‘O desemprego pode atingir proporções ainda desconhecidas’
O Estado de S. Paulo – 19 Oct 2020
Ricardo Antunes, sociólogo e professor da Unicamp
Antunes diz muitas profissões irão desaparecer
O sociólogo Ricardo Antunes, professor da Universidade de Campinas, acredita que o aumento da digitalização e da automação vai criar um desemprego de proporções ainda desconhecidas no Brasil e no mundo. Segundo ele, a pandemia do novo coronavírus pegou o mercado de trabalho corroído por anos de desestruturação e, como ocorreu na primeira revolução industrial, muitas profissões vão desaparecer.
Durante a pandemia, Antunes lançou o e-book Coronavírus: o trabalho sob fogo cruzado, que traz uma reflexão sobre tudo que está ocorrendo nos últimos meses. Nas próximas semanas, ele lança também o livro Uberização, Trabalho Digital e Indústria 4.0, com 19 capítulos, mostrando as facetas desse mundo moderno e seus reflexos na sociedade, sobretudo no mercado de trabalho. A seguir trechos da entrevista concedida ao Estadão:
- Quais os reflexos da digitalização no mercado de trabalho?
A pandemia desnudou, acentuou e exacerbou tendências que estamos presenciando na última década. Por um lado, há um avanço espetacular das chamadas tecnologias de informação e da comunicação, que resultaram num processo de automatização digital profunda em todo o universo produtivo. Esse avanço se deu paralelamente com um processo que começou em 1973 e se acentuou em 2008 e 2009, com uma enorme informalização do trabalho. Ou seja, houve uma desregulamentação e uma demolição de toda legislação protetora do trabalho até então existente. A pandemia encontrou um mundo com uma tecnologia altamente desenvolvida e ao mesmo tempo um mercado de trabalho corroído pela desestruturação. Hoje temos uma força de trabalho global sobrando em todas as profissões. A maioria desses trabalhadores que perderam seus empregos, mesmo aqueles com qualificação, está conseguindo trabalho só nas plataformas digitais.
- Isso vai piorar?
A pandemia serviu como laboratório das corporações em alguns experimentos do trabalho. Um que explodiu e está dando certo é o home office. É claro que nem tudo pode ser feito em home office. Mas há uma infinidade de outras atividades que podem, especialmente na área de serviços. Na minha opinião, tudo isso vai provocar um desemprego que vai atingir proporções ainda desconhecidas. Tem a história de que a tecnologia vai criar novos postos de trabalho. Sim, mas enquanto cria um, o mercado perde 100. Alguém pode imaginar que as empresas estão criando internet das coisas, inteligência artificial, impressora 3D, big data e internet 5G para contratar mais trabalhadores? O que é internet das coisas?
- Pelo que estamos vendo, o caminho da digitalização e automação não tem volta. Há como reduzir os impactos no mercado de trabalho?

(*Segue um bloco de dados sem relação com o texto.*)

Styrene degradation in Clostridioides difficile M68
Subsystem of 699037.5 (emmamglass/PATHGENN), a genome-scale metabolic model of Clostridioides difficile M68. It holds 3 reactions and 6 genes.
The model file names no subsystems; reactions are grouped by the subsystem or pathway that their identifiers have in BiGG, VMH, KEGG or MetaCyc.

1. Acrylamidase, EC 3.5.1.4
   Acrylamide + H2O -> Acrylate + NH3  (cytosol)
   Genes: fbt:D770_25305 or lagg:B0E33_10030 or vei:Veis_0353

2. NIT2 (NITRILASE 2), EC 3.5.5.1
   NH3 + PACT -> Benzyl cyanide + 2 H2O + H+  (cytosol)
   Genes: cdf:CD630_28420 or lrs:PX52LOC_04805

3. 2-Hydroxy-6-oxoocta-2,4,7-trienoate formylhydrolase, EC 3.7.1.9
   2-Hydroxy-6-oxoocta-2,4,7-trienoate + H2O -> Oxopent-4-enoate + H+ + Acrylate  (cytosol)
   Genes: pnp:IJ22_48610
Reactions with no subsystem in an organism or community that the file does not name
Subsystem of iNRG857_1313 (pascalaldo/bigg_models_data), a genome-scale metabolic model of an organism or community that the file does not name. It holds 27 reactions and 30 genes.

reaction | equation | compartment | EC | gene rule | PMID
6 deoxy 5 ketofructose 1 phosphate synthase 2 (from fdp) | D-Fructose 1,6-bisphosphate + Methylglyoxal → Glyceraldehyde 3-phosphate + 6-deoxy-5-ketofructose 1-phosphate | cytosol | 2.2.1.11 | fbp2 | -
nucleoside-triphosphatase (UTP) | H2O + UTP → UDP + Phosphate + H+ | cytosol | 3.1.3.2, 3.6.1.15, 3.6.1.39 | ntpd2 | -
LPS heptose kinase II (LPS core synthesis) | ATP + heptosyl-phospho-heptosyl-heptosyl-kdo2-lipidA → phospho-heptosyl-phospho-heptosyl-heptosyl-kdo2-lipidA + ADP + H+ | cytosol | - | rfaY | -
diguanylate cyclase | 2 GTP → 2 Diphosphate + cyclic diguanosine monophosphate | cytosol | - | dgc6 or dgc1 or dgc2 or dgc7 or yedQ or dgc3 or dgc4 or dgc5 | -
glucosyltransferase II (LPS core synthesis) | galactosyl-glucosyl-inner core oligosaccharide lipid A + UDPglucose → UDP + H+ + glucosyl-galactosyl-glucosyl-inner core oligosaccharide lipid A | cytosol | - | rfaI | -
glucosyltransferase III (LPS core synthesis) | UDPglucose + glucosyl-galactosyl-glucosyl-inner core oligosaccharide lipid A → UDP + glucosyl-glucosyl-galactosyl-glucosyl-inner core oligosaccharide lipid A + H+ | cytosol | - | NRG857_18025 | -
2,3-dehydroadipyl-CoA hydratase | 2,3-dehydroadipyl-CoA + H2O → (3S)-3-Hydroxyadipyl-CoA | cytosol | 4.2.1.17 | fadB or fadJ | -
L-sorbosone dehydrogenase | NADP+ + D-Sorbitol 6-phosphate → NADPH + Sorbose 1-phosphate + H+ | cytosol | - | NRG857_20060 | -
Aminoacetaldehyde oxidation | Aminoacetaldehyde + H2O + NAD+ → Glycine + NADH + 2 H+ | cytosol | - | NRG857_17850 | -
E. coli biomass objective function (iJO1366) - WT - with 53.95 GAM estimate | 0.246506 L-Threonine [cytosol] + 0.004952 Calcium [cytosol] + 0.129799 CTP [cytosol] + 0.255712 L-Glutamate [cytosol] + 0.000223 Protoheme [cytosol] + 5.5e-05 Undecaprenyl diphosphate [cytosol] + 0.000658 Mn2+ [cytosol] + 7e-06 molybdopterin cytosine dinucleotide [cytosol] + 0.000673 three disacharide linked murein units (tetrapeptide crosslinked tetrapeptide (A2pm->D-ala) & tetrapeptide corsslinked tetrapeptide (A2pm->D-ala)) (middle of chain) [periplasm] + 7e-06 Molybdate [cytosol] + 0.004957 phosphatidylethanolamine (dioctadec-11-enoyl, n-C18:1) [cytosol] + 0.000112 NADP+ [cytosol] + 0.004952 Chloride [cytosol] + 0.000324 Zinc [cytosol] + 0.214798 L-Proline [cytosol] + 0.154187 Glycogen [cytosol] + 0.005448 two disacharide linked murein units, tetrapeptide corsslinked tetrapeptide (A2pm->D-ala) (middle of chain) [periplasm] + 0.411184 L-Valine [cytosol] + 0.000223 5-Methyltetrahydrofolate [cytosol] + 0.000223 Heme O [cytosol] + 0.000223 FAD [cytosol] + 0.499149 L-Alanine [cytosol] + 0.004892 Phosphatidylglycerol (dihexadecanoyl, n-C16:0) [periplasm] + 54.12 ATP [cytosol] + 0.000223 Ubiquinol-8 [cytosol] + 0.000279 Acetyl-CoA [cytosol] + 0.001787 NAD+ [cytosol] + 0.000674 Cu2+ [cytosol] + 0.092056 L-Histidine [cytosol] + 0.000223 10-Formyltetrahydrofolate [cytosol] + 0.140101 UTP [cytosol] + 0.055234 L-Tryptophan [cytosol] + 4.5e-05 NADH [cytosol] + 2.4e-05 Co2+ [cytosol] + 0.002288 Phosphatidylglycerol (dioctadec-11-enoyl, n-C18:1) [cytosol] + 0.000223 5,6,7,8-Tetrahydrofolate [cytosol] + 0.006744 Spermidine [cytosol] + 0.005381 two linked disacharide tetrapeptide murein units (uncrosslinked, middle of chain) [periplasm] + 2e-06 Biotin [cytosol] + 0.007428 Fe3+ [cytosol] + 0.133993 L-Tyrosine [cytosol] + 0.002944 cardiolipin (tetrahexadecanoyl, n-C16:0) [periplasm] + 0.031798 phosphatidylethanolamine (dihexadecanoyl, n-C16:0) [periplasm] + 0.000223 Siroheme [cytosol] + 0.18569 potassium [cytosol] + 0.28742 L-Arginine [cytosol] + 0.008253 magnesium [cytosol] + 0.004126 Sulfate [cytosol] + 0.000335 NADPH [cytosol] + 0.012366 phosphatidylethanolamine (dihexadecanoyl, n-C16:0) [cytosol] + 0.000168 CoA [cytosol] + 0.005707 Phosphatidylglycerol (dihexadecanoyl, n-C16:0) [cytosol] + 7e-06 molybdopterin guanine dinucleotide [cytosol] + 0.025612 dCTP [cytosol] + 0.000223 Reduced glutathione [cytosol] + 0.000223 Adenosylcobalamin [cytosol] + 0.012379 Ammonium [cytosol] + 0.024732 phosphatidylethanolamine (dihexadec-9enoyl, n-C16:1) [periplasm] + 0.024805 dTTP [cytosol] + 0.012747 phosphatidylethanolamine (dioctadec-11-enoyl, n-C18:1) [periplasm] + 0.00118 cardiolipin (tetraoctadec-11-enoyl, n-C18:1) [periplasm] + 0.333448 L-Lysine [cytosol] + 0.255712 L-Glutamine [cytosol] + 0.008151 core oligosaccharide lipid A [extracellular space] + 0.006388 Fe2+ [cytosol] + 0.03327 Putrescine [cytosol] + 0.000223 2-Demethylmenaquinol 8 [cytosol] + 0.000223 Enterochelin [cytosol] + 0.209684 L-Serine [cytosol] + 0.000223 Thiamine diphosphate [cytosol] + 0.000116 bis-molybdopterin guanine dinucleotide [cytosol] + 3e-06 lipoate (protein bound) [cytosol] + 9.8e-05 Succinyl-CoA [cytosol] + 0.000307 nickel [cytosol] + 0.234232 L-Asparagine [cytosol] + 0.209121 GTP [cytosol] + 0.000248 [4Fe-4S] iron-sulfur cluster [cytosol] + 3.1e-05 Malonyl-CoA [cytosol] + 0.000223 Menaquinol 8 [cytosol] + 0.000223 Riboflavin [cytosol] + 0.000223 chorismate [cytosol] + 0.000605 two disacharide linked murein units, tripeptide crosslinked tetrapeptide (A2pm->D-ala) (middle of chain) [periplasm] + 2.5e-05 [2Fe-2S] iron-sulfur cluster [cytosol] + 0.003805 Phosphatidylglycerol (dihexadec-9-enoyl, n-C16:1) [periplasm] + 0.149336 L-Methionine [cytosol] + 0.234232 L-Aspartate [cytosol] + 0.001961 Phosphatidylglycerol (dioctadec-11-enoyl, n-C18:1) [periplasm] + 0.009618 phosphatidylethanolamine (dihexadec-9enoyl, n-C16:1) [cytosol] + 0.000223 5,10-Methylenetetrahydrofolate [cytosol] + 0.180021 L-Phenylalanine [cytosol] + 0.00229 cardiolipin (tetrahexadec-9-enoyl, n-C16:1) [periplasm] + 0.000223 S-Adenosyl-L-methionine [cytosol] + 0.595297 Glycine [cytosol] + 48.7529 H2O [cytosol] + 0.025612 dGTP [cytosol] + 0.282306 L-Isoleucine [cytosol] + 0.088988 L-Cysteine [cytosol] + 0.024805 dATP [cytosol] + 0.004439 Phosphatidylglycerol (dihexadec-9-enoyl, n-C16:1) [cytosol] + 0.001345 two linked disacharide tripeptide murein units (uncrosslinked, middle of chain) [periplasm] + 0.000223 Pyridoxal 5'-phosphate [cytosol] + 0.437778 L-Leucine [cytosol] → 53.95 H+ [cytosol] + 0.749831 Diphosphate [cytosol] + 53.9459 Phosphate [cytosol] + 53.95 ADP [cytosol] | several | - | - | -
E. coli biomass objective function (iJO1366) - core - with 53.95 GAM estimate | 0.153686 L-Methionine [cytosol] + 0.000223 Protoheme [cytosol] + 0.513689 L-Alanine [cytosol] + 0.005205 Calcium [cytosol] + 0.133508 CTP [cytosol] + 0.221055 L-Proline [cytosol] + 0.26316 L-Glutamate [cytosol] + 5.5e-05 Undecaprenyl diphosphate [cytosol] + 0.000691 Mn2+ [cytosol] + 2.5e-05 Co2+ [cytosol] + 7e-06 Molybdate [cytosol] + 0.000447 NADP+ [cytosol] + 0.000341 Zinc [cytosol] + 0.450531 L-Leucine [cytosol] + 0.423162 L-Valine [cytosol] + 0.253687 L-Threonine [cytosol] + 0.056843 L-Tryptophan [cytosol] + 0.000223 FAD [cytosol] + 0.000709 Cu2+ [cytosol] + 0.094738 L-Histidine [cytosol] + 0.000223 10-Formyltetrahydrofolate [cytosol] + 0.000223 S-Adenosyl-L-methionine [cytosol] + 0.001831 NAD+ [cytosol] + 0.004338 Sulfate [cytosol] + 0.026166 dATP [cytosol] + 2e-06 Biotin [cytosol] + 0.007808 Fe3+ [cytosol] + 0.137896 L-Tyrosine [cytosol] + 0.045946 phosphatidylethanolamine (dihexadecanoyl, n-C16:0) [periplasm] + 0.000223 Siroheme [cytosol] + 0.195193 potassium [cytosol] + 0.000223 5,10-Methylenetetrahydrofolate [cytosol] + 0.008675 magnesium [cytosol] + 0.000223 Riboflavin [cytosol] + 0.295792 L-Arginine [cytosol] + 0.000576 CoA [cytosol] + 0.027017 dCTP [cytosol] + 0.013013 Ammonium [cytosol] + 0.02106 phosphatidylethanolamine (dihexadec-9enoyl, n-C16:1) [periplasm] + 0.019456 KDO(2)-lipid IV(A) [extracellular space] + 0.343161 L-Lysine [cytosol] + 0.26316 L-Glutamine [cytosol] + 0.006715 Fe2+ [cytosol] + 0.017868 phosphatidylethanolamine (dihexadecanoyl, n-C16:0) [cytosol] + 0.027017 dGTP [cytosol] + 0.215792 L-Serine [cytosol] + 0.000223 Thiamine diphosphate [cytosol] + 0.000122 bis-molybdopterin guanine dinucleotide [cytosol] + 0.026166 dTTP [cytosol] + 0.000323 nickel [cytosol] + 0.241055 L-Asparagine [cytosol] + 0.215096 GTP [cytosol] + 54.1248 ATP [cytosol] + 0.00026 [4Fe-4S] iron-sulfur cluster [cytosol] + 0.013894 two disacharide linked murein units, pentapeptide crosslinked tetrapeptide (A2pm->D-ala) (middle of chain) [periplasm] + 0.000223 2-Octaprenyl-6-hydroxyphenol [cytosol] + 0.241055 L-Aspartate [cytosol] + 0.054154 phosphatidylethanolamine (dihexadec-9enoyl, n-C16:1) [cytosol] + 0.000223 5,6,7,8-Tetrahydrofolate [cytosol] + 2.6e-05 [2Fe-2S] iron-sulfur cluster [cytosol] + 0.185265 L-Phenylalanine [cytosol] + 0.005205 Chloride [cytosol] + 0.144104 UTP [cytosol] + 0.612638 Glycine [cytosol] + 48.6015 H2O [cytosol] + 0.290529 L-Isoleucine [cytosol] + 0.000223 Pyridoxal 5'-phosphate [cytosol] + 0.09158 L-Cysteine [cytosol] → 53.95 H+ [cytosol] + 0.773903 Diphosphate [cytosol] + 53.95 ADP [cytosol] + 53.9457 Phosphate [cytosol] | several | - | - | -
glyoxylate oxidase | H2O + NAD+ + Glyoxylate → Oxalate + NADH + 2 H+ | cytosol | - | NRG857_17850 | -
4-Aminobutyraldehyde:NAD+ oxidoreductase | H2O + NADP+ + 4-Aminobutanal → NADPH + 2 H+ + 4-Aminobutanoate | cytosol | 1.2.1, 1.2.1.3 | NRG857_17850 | -
D-Glyceraldehyde dehydrogenase | D-Glyceraldehyde + NAD+ + H2O → (R)-Glycerate + NADH + 2 H+ | cytosol | 1.2.1.3 | NRG857_17850 | -
Nicotinate D-ribonucleotide synthase (ATP) | Nicotinate D-ribonucleoside + ATP → Nicotinate D-ribonucleotide + ADP + H+ | cytosol | 2.7.1.173 | (NRG857_19690) or (NRG857_19680) or (NRG857_19685) | -
URFGTT | S-Adenosyl-L-methionine + 2-Octaprenyl-6-methoxy-1,4-benzoquinone → 2-Octaprenyl-3-methyl-6-methoxy-1,4-benzoquinone + S-Adenosyl-L-homocysteine + H+ | cytosol | 2.1.1.163, 2.1.1.201 | NRG857_19145 | -
Arabino-3-hexulose-6-P Isomerase | Arabino-3-hexulose-6-P → D-Fructose 6-phosphate | cytosol | - | NRG857_10055 | -
Nicotinamide ribonucleotide phosphohydrolase | NMN + H2O → N-Ribosylnicotinamide + Phosphate | cytosol | 3.1.3.-, 3.1.3.5 | (NRG857_19690) or (NRG857_19680) or (NRG857_19685) | -
glycerol-3-phosphate cytidylyltransferase | CTP + H+ + Glycerol 3-phosphate → CDPglycerol + Diphosphate | cytosol | 2.7.7.39 | NRG857_14640 | -
3-hydroxyisobutyryl-CoA hydrolase | H2O + (S)-3-Hydroxyisobutyryl-CoA → 3-Hydroxy-2-methylpropanoate + CoA + H+ | cytosol | 3.1.2.4 | NRG857_21395 | -
(S)-Malate:(acceptor) oxidoreductase | FAD + L-Malate → Oxaloacetate + FADH2 | cytosol | 1.1.5.4 | NRG857_11215 | -
aldehyde dehydrogenase (acetaldehyde, NAD) | H2O + NAD+ + Acetaldehyde → NADH + Acetate + 2 H+ | cytosol | 1.2.1.3, 1.2.1.5 | NRG857_17850 | -
Imidazole acetaldeyde dehydrogenase | H2O + NAD+ + Imidazole-4-acetaldehyde → Imidazole-4-acetate + NADH + 2 H+ | cytosol | 1.2.1.3 | NRG857_17850 | -
S-adenosylmethione:2-demethylmenaquinone methyltransferase | S-Adenosyl-L-methionine + 2-Demethylmenaquinone 8 → Menaquinone 8 + S-Adenosyl-L-homocysteine + H+ | cytosol | - | NRG857_19145 | -
Pyruvate dehydrogenase (dihydrolipoamide dehydrogenase) reversible | Dihydrolipoamide + NAD+ → Lipoamide + NADH + H+ | cytosol | 1.8.1, 1.8.1.4 | NRG857_20265 | -
cellobiose transport via PEP:Pyr PTS | cellobiose [extracellular space] + Phosphoenolpyruvate [cytosol] → 6-Phospho-beta-D-glucosyl-(1,4)-D-glucose [cytosol] + Pyruvate [periplasm] | several | - | (NRG857_07585) or (NRG857_08695 and NRG857_07580) | -
lysine 2,3-aminomutase | L-Lysine → (3S)-3,6-Diaminohexanoate | cytosol | 5.4.3.2 | NRG857_21090 | -
Biosynthesis of secondary metabolites - Xylanimonas cellulosilytica (part 2 of 2)
KEGG pathway xce01110
Organism: Xylanimonas cellulosilytica (Prokaryotes > Bacteria > Actinomycetota > Xylanimonas)

[Further reactions]
- Malonyl-CoA <=> Dodecanoyl-[acyl-carrier protein]. Malonyl-CoA + Acetyl-CoA <=> Dodecanoyl-[acyl-carrier protein] (R11671). Catalysed by 3-oxoacyl-[acyl-carrier protein] reductase: Xcel_3114; [acyl-carrier-protein] S-malonyltransferase: Xcel_2135.
- Phosphoenolpyruvate + Glycerone <=> Pyruvate + Glycerone phosphate (R01012, EC 2.7.1.121). Catalysed by phosphoenolpyruvate---glycerone phosphotransferase subunit DhaK: Xcel_0081, Xcel_1154.
- Pyruvate <=> Phosphoenolpyruvate. ATP + Pyruvate + H2O <=> AMP + Phosphoenolpyruvate + Orthophosphate (R00199, EC 2.7.9.2). Catalysed by pyruvate, water dikinase: Xcel_2432.
- Pyruvate <=> Phosphoenolpyruvate. ATP + Pyruvate <=> ADP + Phosphoenolpyruvate (R00200, EC 2.7.1.40). Catalysed by pyruvate kinase: Xcel_1505.
- Pyruvate <=> Acetyl-CoA. Pyruvate + CoA + NAD+ <=> Acetyl-CoA + CO2 + NADH + H+ (R00209, EC 1.2.1.104). Catalysed by pyruvate dehydrogenase E1 component: Xcel_2132; dihydrolipoyl dehydrogenase: Xcel_2352; pyruvate dehydrogenase E2 component (dihydrolipoyllysine-residue acetyltransferase): Xcel_2030.
- Oxaloacetate <=> Phosphoenolpyruvate. GTP + Oxaloacetate <=> GDP + Phosphoenolpyruvate + CO2 (R00431, EC 4.1.1.32). Catalysed by phosphoenolpyruvate carboxykinase (GTP): Xcel_0386.
- Oxaloacetate <=> Phosphoenolpyruvate. ITP + Oxaloacetate <=> IDP + Phosphoenolpyruvate + CO2 (R00726, EC 4.1.1.32). Catalysed by phosphoenolpyruvate carboxykinase (GTP): Xcel_0386.
- Sinapyl alcohol <=> Syringyl lignin (R03919, EC 1.11.1.21). Catalysed by catalase-peroxidase: Xcel_3312.
- Dopamine <=> 3,4-Dihydroxyphenylacetaldehyde. Dopamine + H2O + Oxygen <=> 3,4-Dihydroxyphenylacetaldehyde + Ammonia + Hydrogen peroxide (R04300, EC 1.4.3.21, 1.4.3.4). Catalysed by monoamine oxidase: Xcel_0068; primary-amine oxidase: Xcel_3066.
- L-Tyrosine <=> 3-(4-Hydroxyphenyl)pyruvate. L-Tyrosine + 2-Oxoglutarate <=> 3-(4-Hydroxyphenyl)pyruvate + L-Glutamate (R00734, EC 2.6.1.9). Catalysed by histidinol-phosphate aminotransferase: Xcel_1307, Xcel_3224.
- Coniferyl alcohol <=> Guaiacyl lignin (R02596, EC 1.11.1.21). Catalysed by catalase-peroxidase: Xcel_3312.
- 4-Coumaryl alcohol <=> p-Hydroxyphenyl lignin (R04007, EC 1.11.1.21). Catalysed by catalase-peroxidase: Xcel_3312.
- Isopentenyl diphosphate + Geranyl diphosphate <=> 2-cis,6-trans-Farnesyl diphosphate. Geranyl diphosphate + Isopentenyl diphosphate <=> 2-cis,6-trans-Farnesyl diphosphate + Diphosphate (R08528, EC 2.5.1.68). Catalysed by short-chain Z-isoprenyl diphosphate synthase: Xcel_2629.
- Dimethylallyl diphosphate <=> tRNA containing 6-isopentenyladenosine. Dimethylallyl diphosphate + tRNA adenine <=> Diphosphate + tRNA containing 6-isopentenyladenosine (R01122, EC 2.5.1.75). Catalysed by tRNA dimethylallyltransferase: Xcel_1252.
- Dimethylallyl diphosphate <=> 1-Hydroxy-2-methyl-2-butenyl 4-diphosphate. Dimethylallyl diphosphate + 2 Oxidized ferredoxin + H2O <=> 1-Hydroxy-2-methyl-2-butenyl 4-diphosphate + 2 Reduced ferredoxin + 2 H+ (R08210, EC 1.17.7.4). Catalysed by 4-hydroxy-3-methylbut-2-en-1-yl diphosphate reductase: Xcel_0941.
- Menaquinone <=> Menaquinol. Menaquinone + H+ + NADH <=> Menaquinol + NAD+ (R02964, EC 1.6.5.2). Catalysed by NAD(P)H dehydrogenase (quinone): Xcel_0033.
- Phylloquinol <=> Phylloquinone. Phylloquinone + NADH + H+ <=> Phylloquinol + NAD+ (R03816, EC 1.6.5.2). Catalysed by NAD(P)H dehydrogenase (quinone): Xcel_0033.
- 2-Oxoglutarate <=> Succinyl-CoA. 2-Oxoglutarate + CoA + NAD+ <=> Succinyl-CoA + CO2 + NADH + H+ (R08549, EC 1.2.1.105). Catalysed by dihydrolipoyl dehydrogenase: Xcel_2352; multifunctional 2-oxoglutarate metabolism enzyme: Xcel_2487.
- L-Glutamate <=> 2-Oxoglutarate. 2 L-Glutamate + NADP+ <=> L-Glutamine + 2-Oxoglutarate + NADPH + H+ (R00114, EC 1.4.1.13). Catalysed by glutamate synthase (NADPH) large chain: Xcel_1503; glutamate synthase (NADPH) small chain: Xcel_1504.
- L-Glutamate <=> L-Glutamyl 5-phosphate. ATP + L-Glutamate <=> ADP + L-Glutamyl 5-phosphate (R00239, EC 2.7.2.11). Catalysed by glutamate 5-kinase: Xcel_2256.
- L-Glutamate <=> N-Acetyl-L-glutamate. Acetyl-CoA + L-Glutamate <=> CoA + N-Acetyl-L-glutamate (R00259, EC 2.3.1.1). Catalysed by amino-acid N-acetyltransferase: Xcel_0392; glutamate N-acetyltransferase / amino-acid N-acetyltransferase: Xcel_1328.
- N-Acetyl-L-glutamate <=> N-Acetyl-L-glutamate 5-phosphate. ATP + N-Acetyl-L-glutamate <=> ADP + N-Acetyl-L-glutamate 5-phosphate (R02649, EC 2.7.2.8). Catalysed by acetylglutamate kinase: Xcel_1329.
- Links L-2,4-Diaminobutanoate and 1,3-Diaminopropane. L-2,4-Diaminobutanoate <=> 1,3-Diaminopropane + CO2 (R07650, EC 4.1.1.86). Catalysed by L-2,4-diaminobutyrate decarboxylase: Xcel_1803.
- Uroporphyrinogen I <=> Coproporphyrinogen I. Uroporphyrinogen I <=> Coproporphyrinogen I + 4 CO2 (R04972, EC 4.1.1.37). Catalysed by uroporphyrinogen decarboxylase: Xcel_3249.
- Coproporphyrinogen III <=> Coproporphyrin III. Coproporphyrinogen III + 3 Oxygen <=> Coproporphyrin III + 3 Hydrogen peroxide (R04178, EC 1.3.3.15). Catalysed by protoporphyrinogen/coproporphyrinogen III oxidase: Xcel_3250.
- Heme <=> Heme O. Heme + H2O + trans,trans-Farnesyl diphosphate <=> Heme O + Diphosphate (R07411, EC 2.5.1.141). Catalysed by heme o synthase: Xcel_1558.
- Heme O <=> Heme A. Heme O + H2O + 2 Acceptor <=> Heme A + 2 Reduced acceptor (R07412, EC 1.17.99.9). Catalysed by heme a synthase: Xcel_1353.
- Heme <=> Biliverdin. Heme + 6 Reduced ferredoxin + 3 Oxygen + 6 H+ <=> Biliverdin + Fe2+ + CO + 6 Oxidized ferredoxin + 3 H2O (R11579, EC 1.14.15.20). Catalysed by heme oxygenase (biliverdin-producing, ferredoxin): Xcel_2758.
- 3-Phospho-D-glycerate <=> 3-Phospho-D-glyceroyl phosphate. ATP + 3-Phospho-D-glycerate <=> ADP + 3-Phospho-D-glyceroyl phosphate (R01512, EC 2.7.2.3). Catalysed by phosphoglycerate kinase: Xcel_1549.
- 3-Phospho-D-glycerate <=> 3-Phosphonooxypyruvate. 3-Phospho-D-glycerate + NAD+ <=> 3-Phosphonooxypyruvate + NADH + H+ (R01513, EC 1.1.1.95). Catalysed by D-3-phosphoglycerate dehydrogenase / 2-oxoglutarate reductase: Xcel_1261.
- L-Serine <=> Pyruvate. L-Serine <=> Pyruvate + Ammonia (R00220, EC 4.3.1.19). Catalysed by threonine dehydratase: Xcel_2636.
- L-Serine <=> O-Phospho-L-serine. O-Phospho-L-serine + H2O <=> L-Serine + Orthophosphate (R00582, EC 3.1.3.3). Catalysed by phosphoserine phosphatase: Xcel_1419.
- O-Phospho-L-serine <=> 3-Phosphonooxypyruvate. O-Phospho-L-serine + 2-Oxoglutarate <=> 3-Phosphonooxypyruvate + L-Glutamate (R04173, EC 2.6.1.52). Catalysed by phosphoserine aminotransferase: Xcel_2846.
- L-Serine <=> L-Cysteine. L-Serine + Hydrogen sulfide <=> L-Cysteine + H2O (R00891, EC 4.2.1.22). Catalysed by cystathionine beta-synthase: Xcel_2671.
- L-Serine <=> L-Cystathionine. L-Serine + L-Homocysteine <=> L-Cystathionine + H2O (R01290, EC 4.2.1.22). Catalysed by cystathionine beta-synthase: Xcel_2671.
- L-Cystathionine <=> L-Homocysteine. L-Cystathionine + H2O <=> L-Homocysteine + Ammonia + Pyruvate (R01286, EC 4.4.1.13). Catalysed by cysteine-S-conjugate beta-lyase: Xcel_0696.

Sim, o trabalho digital e a automação tendem a se acentuar. Para que suas consequências e impactos sejam reduzidos ou minimizados, é imprescindível que o trabalho seja regulamentado. Ou seja, seja provido de plenos direitos. É inaceitável que o trabalho uberizado ou plataformizado, que não para de se expandir globalmente, seja desprovido de direitos, assemelhandose ao que denominei como escravidão digital, isso em pleno século 21. Assim, um imperativo crucial é impedir a destruição de direitos que está em curso e se acentuou durante a pandemia. E que está se expandindo para o conjunto dos assalariados, nas mais diferentes atividades. Mas há uma outra questão decisiva: a automação e o trabalho digital não podem continuar sendo comandados e impulsionados pelo mercado, mas devem ter um predominante sentido humano, público e social. Se esses dois pontos não forem seriamente contemplados, a devastação social será ainda maior. /R.P.